> [Directions for this task]
Print the first line of the material below and each line after it, exactly as written, ending with the line that contains "- eps8.L (epidermal".

> [Entries shown]
BEGIN

glutamatergic synapse
Xenopus laevis, Gene Ontology annotations

A synapse that uses glutamate as a neurotransmitter.

Identifier: GO:0098978
Parent terms: is a synapse
Aspect: cellular component
Evidence codes: IEA electronic annotation

Genes annotated directly: located in, IEA (12):
- atp2b2.L (ATPase plasma membrane Ca2+ transporting 2 L homeolog)
- atp2b2.S (ATPase plasma membrane Ca2+ transporting 2 S homeolog)
- atp2b3.S (ATPase, Ca++ transporting, plasma membrane 3 S homeolog)
- atp2b4.S (ATPase plasma membrane Ca2+ transporting 4 S homeolog)
- eps8.L (epidermal growth factor receptor pathway substrate 8 L homeolog)
- eps8.S (epidermal growth factor receptor pathway substrate 8 S homeolog)
- gsg1.L (germ cell associated 1 L homeolog)
- pin1.L (peptidylprolyl cis/trans isomerase, NIMA-interacting 1 L homeolog)
- pin1.S (peptidylprolyl cis/trans isomerase, NIMA-interacting 1 S homeolog)
- prss12.L (serine protease 12 L homeolog)
- tamalin.L (trafficking regulator and scaffold protein tamalin L homeolog)
- tamalin.S (trafficking regulator and scaffold protein tamalin S homeolog)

END

> [Task solution]
glutamatergic synapse
Xenopus laevis, Gene Ontology annotations

A synapse that uses glutamate as a neurotransmitter.

Identifier: GO:0098978
Parent terms: is a synapse
Aspect: cellular component
Evidence codes: IEA electronic annotation

Genes annotated directly: located in, IEA (12):
- atp2b2.L (ATPase plasma membrane Ca2+ transporting 2 L homeolog)
- atp2b2.S (ATPase plasma membrane Ca2+ transporting 2 S homeolog)
- atp2b3.S (ATPase, Ca++ transporting, plasma membrane 3 S homeolog)
- atp2b4.S (ATPase plasma membrane Ca2+ transporting 4 S homeolog)
- eps8.L (epidermal growth factor receptor pathway substrate 8 L homeolog)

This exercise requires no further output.